SOURCE INFORMATION:

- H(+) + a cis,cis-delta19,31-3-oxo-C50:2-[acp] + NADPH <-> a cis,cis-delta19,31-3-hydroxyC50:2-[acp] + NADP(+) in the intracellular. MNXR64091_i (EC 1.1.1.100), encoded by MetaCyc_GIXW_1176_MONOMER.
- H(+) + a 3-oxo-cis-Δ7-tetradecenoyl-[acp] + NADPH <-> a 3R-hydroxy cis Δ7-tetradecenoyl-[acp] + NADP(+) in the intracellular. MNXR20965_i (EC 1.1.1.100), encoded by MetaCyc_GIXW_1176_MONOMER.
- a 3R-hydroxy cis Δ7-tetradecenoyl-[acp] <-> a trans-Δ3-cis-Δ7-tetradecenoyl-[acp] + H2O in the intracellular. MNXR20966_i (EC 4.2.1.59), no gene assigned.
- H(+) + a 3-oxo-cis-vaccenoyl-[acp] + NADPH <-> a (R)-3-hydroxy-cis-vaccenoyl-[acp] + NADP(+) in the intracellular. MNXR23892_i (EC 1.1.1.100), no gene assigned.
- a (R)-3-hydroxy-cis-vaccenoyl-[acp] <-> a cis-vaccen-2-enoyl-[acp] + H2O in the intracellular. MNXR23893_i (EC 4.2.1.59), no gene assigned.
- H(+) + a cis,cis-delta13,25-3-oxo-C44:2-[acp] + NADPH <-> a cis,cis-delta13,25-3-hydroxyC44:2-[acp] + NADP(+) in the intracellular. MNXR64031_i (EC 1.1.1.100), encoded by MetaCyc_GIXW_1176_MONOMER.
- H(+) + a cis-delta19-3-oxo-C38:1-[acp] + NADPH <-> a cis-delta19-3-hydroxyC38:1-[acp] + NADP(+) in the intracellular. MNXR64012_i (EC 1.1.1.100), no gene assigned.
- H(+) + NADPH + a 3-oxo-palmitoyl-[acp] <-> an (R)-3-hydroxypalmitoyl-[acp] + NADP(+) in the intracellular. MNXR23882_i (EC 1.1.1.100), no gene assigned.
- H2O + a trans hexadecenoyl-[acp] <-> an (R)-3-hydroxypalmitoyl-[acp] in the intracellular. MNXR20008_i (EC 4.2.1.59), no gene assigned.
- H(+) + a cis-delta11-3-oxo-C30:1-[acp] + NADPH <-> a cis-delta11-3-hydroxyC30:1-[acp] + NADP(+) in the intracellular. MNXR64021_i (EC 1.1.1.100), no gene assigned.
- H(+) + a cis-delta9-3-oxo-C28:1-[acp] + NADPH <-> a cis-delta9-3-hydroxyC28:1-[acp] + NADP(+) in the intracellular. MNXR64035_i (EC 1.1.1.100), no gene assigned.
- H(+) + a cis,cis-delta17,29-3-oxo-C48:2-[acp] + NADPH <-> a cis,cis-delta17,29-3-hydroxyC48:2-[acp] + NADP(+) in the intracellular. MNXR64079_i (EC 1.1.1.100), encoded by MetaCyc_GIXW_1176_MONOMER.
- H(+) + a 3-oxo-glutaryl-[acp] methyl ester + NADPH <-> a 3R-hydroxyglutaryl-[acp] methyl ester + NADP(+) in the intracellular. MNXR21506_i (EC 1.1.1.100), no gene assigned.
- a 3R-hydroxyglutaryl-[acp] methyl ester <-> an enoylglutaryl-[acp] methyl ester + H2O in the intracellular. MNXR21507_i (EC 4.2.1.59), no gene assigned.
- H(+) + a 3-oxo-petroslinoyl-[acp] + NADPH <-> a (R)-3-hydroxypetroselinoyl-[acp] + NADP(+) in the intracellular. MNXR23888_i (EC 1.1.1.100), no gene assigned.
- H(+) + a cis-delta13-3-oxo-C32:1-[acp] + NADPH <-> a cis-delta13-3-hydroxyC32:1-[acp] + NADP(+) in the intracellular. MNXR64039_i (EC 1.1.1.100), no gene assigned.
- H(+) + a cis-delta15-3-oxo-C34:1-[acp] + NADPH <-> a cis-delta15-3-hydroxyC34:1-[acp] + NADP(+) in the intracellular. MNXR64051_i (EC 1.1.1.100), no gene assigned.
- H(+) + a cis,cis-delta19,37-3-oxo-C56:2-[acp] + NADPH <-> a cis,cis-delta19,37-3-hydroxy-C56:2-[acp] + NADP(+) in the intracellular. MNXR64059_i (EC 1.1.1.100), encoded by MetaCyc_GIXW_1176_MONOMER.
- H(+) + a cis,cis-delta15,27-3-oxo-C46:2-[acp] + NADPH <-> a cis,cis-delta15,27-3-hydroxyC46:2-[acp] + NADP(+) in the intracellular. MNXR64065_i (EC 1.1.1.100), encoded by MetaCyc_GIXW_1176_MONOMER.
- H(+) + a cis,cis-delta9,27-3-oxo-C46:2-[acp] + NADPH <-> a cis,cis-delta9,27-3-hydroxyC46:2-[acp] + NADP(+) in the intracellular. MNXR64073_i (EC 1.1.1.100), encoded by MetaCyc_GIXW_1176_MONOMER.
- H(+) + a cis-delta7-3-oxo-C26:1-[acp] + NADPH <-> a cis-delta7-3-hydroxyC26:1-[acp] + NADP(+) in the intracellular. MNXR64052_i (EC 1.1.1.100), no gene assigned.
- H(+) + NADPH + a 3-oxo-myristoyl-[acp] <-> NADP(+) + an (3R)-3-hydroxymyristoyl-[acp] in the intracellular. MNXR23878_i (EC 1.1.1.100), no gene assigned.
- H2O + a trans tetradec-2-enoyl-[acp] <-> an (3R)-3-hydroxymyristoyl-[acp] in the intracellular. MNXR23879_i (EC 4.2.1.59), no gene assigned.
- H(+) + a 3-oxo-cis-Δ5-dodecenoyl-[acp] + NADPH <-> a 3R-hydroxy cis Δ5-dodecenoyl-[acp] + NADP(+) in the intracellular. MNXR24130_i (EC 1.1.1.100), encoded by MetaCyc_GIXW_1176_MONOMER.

ASSIGNED TASK: Copy all lines from the material above that hold the word "hydroxymyristoyl".

ANSWER AREA:
- H(+) + NADPH + a 3-oxo-myristoyl-[acp] <-> NADP(+) + an (3R)-3-hydroxymyristoyl-[acp] in the intracellular. MNXR23878_i (EC 1.1.1.100), no gene assigned.
- H2O + a trans tetradec-2-enoyl-[acp] <-> an (3R)-3-hydroxymyristoyl-[acp] in the intracellular. MNXR23879_i (EC 4.2.1.59), no gene assigned.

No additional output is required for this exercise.